#### BRIEF:
Return, from the data that follows, each line that holds the word "biosynthesis".
◆ ◆ ◆ ◆
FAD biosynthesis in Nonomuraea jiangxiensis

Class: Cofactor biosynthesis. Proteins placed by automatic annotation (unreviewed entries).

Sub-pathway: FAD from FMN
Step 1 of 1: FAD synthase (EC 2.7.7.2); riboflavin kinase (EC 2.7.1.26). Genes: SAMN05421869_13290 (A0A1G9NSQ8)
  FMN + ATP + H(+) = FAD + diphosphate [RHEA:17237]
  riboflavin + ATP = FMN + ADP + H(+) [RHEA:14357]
◆ ◆ ◆ ◆
#### ANSWER FOR THIS EXERCISE:
FAD biosynthesis in Nonomuraea jiangxiensis
Class: Cofactor biosynthesis. Proteins placed by automatic annotation (unreviewed entries).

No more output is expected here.